Breaking a 6 day silence - and following media reports of a jump in cases (the topic of yesterday's blog) - the Saudi MOH overnight posted 6 days worth of updates (Feb 26th-March 3rd) adding 7 new MERS cases to their tally.
Based on incomplete (only 16 days out of 28) and conflicting reporting last month, the MOH reported either 14 MERS cases in February (English page total) or 16 cases (Arabic page total).
Hopefully we'll see some clarification from the next WHO update.Going through the numbers we do have today, we see 7 new cases and 2 new deaths, along with indications of a growing nosocomial outbreak at a Riyadh hospital.
We'll start with the report from Feb 26th, with 3 cases all from Riyadh. Two are listed as secondary HCWs. In the week prior (Feb 17th-24th), the MOH had reported 9 cases, with 4 of those from Riyadh, making it difficult to determine which case sparked this healthcare related outbreak.
Moving on to Feb 27th, we get a single primary (no known risk exposure) case from Buraidah, already listed in critical condition. One recovery (F,45) is also reported.
No cases were reported for the 28th, which brings us to the March 1st update, which adds another nosocomial (secondary hospital acquired patient) case from Riyadh, and a direct contact with camels case from Hail. Once again, both are in critical condition.
With no report for the 2nd, the final update is for March 3rd, where 1 new case (camel contact) is reported from Najran in the south of the country, along with 2 deaths and 1 recovery.
Like all disease surveillance and reporting systems, the Saudi MERS numbers we get almost certainly reflect a subset of the true burden of the disease. Some cases are mild, moderate, or even asymptomatic, and may never be tested.
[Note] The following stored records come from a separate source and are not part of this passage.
Organism: Homo sapiens
Source: GTRD 20.06 (part 3 of 5)
Method: at least one ChIP-seq meta-cluster of the factor in the promoter, -1000 to +100 bp from the transcription start site

Bound genes, continued:
BX255925.1, HDAC11, RORA-AS1, ENSG00000216775, HSPBP1, NFE2L2, HIST2H2AA3, SLC39A5, SSR4P1, MIR378D2HG, PEX26, GALNT4, GPR137, KLHDC10, ENSG00000256407, ENSG00000279114, ENSG00000272647, BST1, ZBED11, AL450344.3, GSDMD, ZNF524, MIR141, HSPA2, AC048341.2,
ENSG00000263884, CLASP1, PSMD14-DT, ADAM11, AL031733.2, MYL11, ENSG00000237352, MT-TG, BAZ2B-AS1, LOC101928008, CCNT1, TMEM132E-DT, APTR, DEPDC7, DARS1-AS1, ZNF384, NBEA, SLC9A7P1, ORMDL3, RECQL4, C8orf58, PIGW, ENSG00000269961, MND1, PDK3,
RIMKLA, WDR26, ENSG00000277922, ENSG00000252139, ATP9B, ATP13A4, ENSG00000254271, REEP5, LST1, COPS8-DT, ENSG00000266441, ENSG00000236269, SPCS3-AS1, ENSG00000261220, AL138831.1, PSMG1, LDLR, IRF3, SMG7, ALAS1, AC008750.5, FCMR, LRWD1, RASGRP2, AC011484.1,
TANGO6, ILF2, CLEC2L, FEZF1, CCDC28A, TRMT1, CDC34, ENSG00000267059, AC068205.1, ENSG00000272282, BRD3OS, ZNF181, MKLN1, UBAC1, SCAT1, KRT18, ENSG00000267299, MAP3K3, LACTB, CYB5B, SMIM26, GSDMB, NAP1L4, RGS16, TLR1,
SAFB2, MRPL49, CHMP4A, FRG1FP, SAC3D1, RAP1A, BICD1, ENSG00000278953, ENG, TADA2B, LOC101926907, GCC1, PRC1, KARS1, GUCY1A1, IKZF2, POLE, LOC105372435, PAIP1, SNORD13, FBXO7, NPRL2, FAM220A, OCEL1, ZNF317,
ENSG00000271741, STAR, LINC01574, TADA3, ARL4A, TPI1P2, MIR3659HG, RIC8A, RNFT1, MARCHF8, INAFM2, MAP1S, LAMB1, MEX3D, ABI3, KBTBD6-DT, FZD9, AL137802.2, MMP28, MST1L, CASKIN2, DENND3, HTRA4, ARHGDIA, TEAD4,
SLC39A11, CWC25, AC016586.1, ADAM15, AL645924.1, PDPR2P, PITX1, TAF10, CDK2, BTF3L4, C1QL4, C10orf95-AS1, ACER3, TPCN2, APEH, SCAF11, KLF2-DT, GLT8D1, NCBP2, PRDM10, CENPA, ENSG00000230185, RMC1, EGR3, ENSG00000272657,
ZMYND19, ENSG00000187172, KLHL11, RWDD2B, ZC3H10, PSMC4, AC100830.2, CDC45, NRP2, SCARNA2, TNIK, RNU6-29P, CCDC110, MARCHF6-DT, EXTL3, ENSG00000272931, ZNF816-ZNF321P, CHMP1A, RNF115, AC034102.3, GMNC, HGSNAT, ENSG00000278922, CABLES1, PPP1R35-AS1,
AL136172.1, IRF2BP2, UBE2T, UEVLD, ENSG00000112541, LINC03015, COMT, DCAF11, RIOK2, BRI3, LINC01089, PELO-AS1, ZMYM1, ZSCAN2, NR5A2, ADORA2A-AS1, CPAP, PRH1, PPP1R1C, ANKRD17, AC107072.1, ENSG00000267173, CMTM6, OSBPL3, THAP1,
DTNBP1, CCDC122, NIPSNAP3B, ETV6, PTPA, RASAL1, SNRPF, ZNF582, TRIM21, PEBP1, GSR, RBM8A, ENSG00000259838, AL139288.1, STRN3, SYPL1, TNFAIP1, TMC7, IGF1R, IL5RA, RPS11, PRPF8, PTS, ASF1A, CDK6-AS1,
PLCL2, THEM4, ENSG00000182000, MGAT4A, SLC35B4, ANKDD1B, ZNF790, SPTBN4, POLM, RETSAT, H1-9P, CAV2-DT, ENSG00000230832, TEX30, H2BC18, ZNF70, DYNLT5, PIP5KL1, RAD54B, ANKRD33B, IDS, UBE2D4, CDC123, EPM2A, MBD1,
ENSG00000249069, ENSG00000269954, PTK2B, PRR12, GPATCH3, ENSG00000258380, PUM2, JPT2, GGN, DAZAP2, Y_RNA, ZNF761, SUCLG1, RNVU1-26, TTF2, FNDC5, FGFR2, BLZF1, ENSG00000231207, VPS13B-DT, ZNF548, SYNPO2, USP45, MATCAP2, PIK3IP1,
PPP1R14C, ENSG00000251209, APBB1, CUEDC2, CRTC2, RFXANK, DIS3, ENSG00000267740, LINC01770, HOMER2, MIR4500HG, AIMP1, FREM3, PIK3CB, CA2, LOC124904917, MIR4754, APOL1, GLS, SIGIRR, ENSG00000260282, NUP43, RNASEH1, RILPL1, RAD23A,
LONRF1, RNVU1-4, POGLUT1, ALCAM, DRC8, LPP, F3, TNF, CETN2, PI16, CHCHD4, CNTN5, KPNA5, BATF3, ZNF319, SPPL2A, ENSG00000277867, PGCKA1, PIM1, CEP126, VEPH1, ANXA11, TSC2, PYGL, HOXA4,
GOLM1, ENSG00000272772, PIP5K1B, SIRT5, SNORD65, KLHL17, AC106028.4, AGO1, BOLA3, AFG3L1P, ENSG00000260774, WDR25, CD109-AS1, NECAB2, ORC2, ZNF496, C2CD2L, PGK1, FABP6, EPAS1, G2E3-AS1, RNF180, UBALD1, TBR1, PPP1R12B,
KCNJ3, LRRC63, ARSJ, FRAT2, CCNB1IP1, ENSG00000258658, ENTPD5, ARL10, OSTM1, IFITM2, TEX38, RPLP2, TRAF3IP3, CGNL1, LCP1, FOXN3-AS1, ENSG00000267147, AC243571.2, Z98749.1, PDCD1, ENSG00000251279, ICE2, ENSG00000254670, IFT74-AS1, SNTG1,
TUBG2, ENSG00000265888, MRRF, SETD1B, SIGLEC17P, FOXL2NB, TIGD5, FBXO44, EIF3H, CNTROB, UBE2N, PSMD10, CETN3-AS1, ACO1, HLA-DPA1, ABHD17C, ENSG00000231304, GNPAT, AXL, CRLS1, POLR2C, MOCS1, MAPK11, TATDN2, PPP1R21,
TERF2, MEIS3P2, ENSG00000233730, AGPAT2, SOX6, TMEM97, SLC2A8, ARHGAP12, HESX1, ZNF529-AS1, RPL18, FRAS1, ZNF582-DT, GLDC, METTL3, ETHE1, SCN9A, BBS2, MBL1P, PINX1, IFT56, USP8, CPTP, RPL24, HEXIM2,
PRKAR1A, TMED8, LOC101929536, AOPEP, RGMA, SCAT2, EIF3J-DT, MANSC1, ALG10, ODF2L, TST, PLAG1, ENSG00000227838, CAMK4, DIABLO, RSAD1, SPCS3, AC078929.1, INGX, SUSD3, DIP2B, RNU6-1128P, SLC6A8, ENSG00000224978, TSPAN4,
EBI3, SNAI3-AS1, CDH6, NDUFA2, PABIR2, ENSG00000255139, AP000769.2, GAN, PIP4K2C, SHH, MAOA, RNA5S11, MIR1915, GH1, ENSG00000280040, AKR1A1, IL6, HLA-B, MAP3K4, PNN, SPOCK1, POLR2D, SNX16, ENSG00000116957, FKTN-AS1,
GPRC5C, CD4, AL596094.1, ENSG00000262879, RAB11FIP4, AC027682.6, BCO1, ELL, AP001180.2, DHH-AS1, AC007834.1, SSR3, TIMM17A, AL645608.8, ZNF671, C8orf44, AC106028.2, MAPK8IP3, NEIL1, NT5M, POLR3G, EIF3A, TLE4, ENSG00000226779, TMEM243,
ATP23, UCHL1-DT, AMPD3, CTSB, ENSG00000236591, RPS25, ITGA6, DHX40, KRTAP2-4, CCDC185, FABP5, RIMKLB, ENSG00000226239, NFE2L3, OGFR, NUDT21, CMC2, COQ2, ENSG00000259349, RAET1E-AS1, RALGAPA1, ATG101, CDC42EP1, NR2F2, MIR4733,
NARS2, AL136309.4, CCAR1, NTMT1, ENSG00000227482, TMED9, RN7SL657P, TCHP, MRGBP, FHL2, PHF19, ATG3, AMPD2, PLD6, ZNF33B, HDAC9, MIR4477A, AP000474.1, TUBGCP6, JUN, GPR176-DT, CDC25A, TBCD, SPATA33, STX5,
ALKBH1, LEPR, NEBL, STOM, ENSG00000234713, CRTC1, PLSCR2, SCCPDH, AC006157.1, MANBAL, RNU6-993P, USP1, KCMF1, UBA2, MTND1P15, AC004895.1, MTSS1, LMF2, LRRC7, COL21A1, RFC2, SH2D3A, ENSG00000253720, ZNF35, DCAF13,
CHST13, INCA1, MAF1, DCAF17, MT-TD, NBPF14, AL359182.1, ZBTB7C, REXO4, ENSG00000271711, GRINA, PGLS-DT, RPS15A, ENSG00000273184, MED6, AP4B1, AL358933.1, ERC1, PRDM10-DT, ZNF274, RNA5SP146, IL5, RFC1, IMMP1L, IPO13,
CNBD2, SCFD1, PRRC2A, NUDT15, ANXA2, SLC25A39, GMEB2, SMIM14, NIPAL4, UVSSA, KDM2B, GIT2, MRPL40, ENSG00000258186, FNBP4, MTHFR, CSTF3-DT, FAM133B, ALG13, EIF3E, TMEM181, HSPB9, LOC105372295, AC136475.3, EPHX2,
SEZ6L2, GDF5, SYNC, RPS26P9, LRRK1, OSGEPL1, PYCR3, DPYSL5, BAZ1A-AS1, LINC01116, GPR160, LACC1, ZBTB4, GNG7, TDRKH-AS1, CARHSP1, ENSG00000203321, RAET1K, LSM3, SRD5A3-AS1, ENSG00000225446, PYCR2, SPACA5, DHDDS, INTS7,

Others may have more severe disease - but since many cases are older and have comorbidities - they may be diagnosed with something else, or die without a diagnosis.We've seen estimates that only 40% of severe cases are correctly diagnosed (see EID Journal: Estimation of Severe MERS Cases in the Middle East, 2012–2016). So we try to look at these reports as trends, not absolute counts.
That said, consistency in reporting becomes paramount, as you can't deduce trends if the reporting quality changes from week to week, or year to year.
With nearly half of February's reports missing, discrepancies between the Arabic and English posts and case counts, and several `recoveries' announced without a corresponding initial illness report, it makes it difficult to say whether anything significant has changed with MERS in Saudi Arabia.But based on the information we have, nothing immediately jumps out; community acquired cases still appear to be sporadic, and scattered across the Kingdom, with nothing suggesting increased community transmission.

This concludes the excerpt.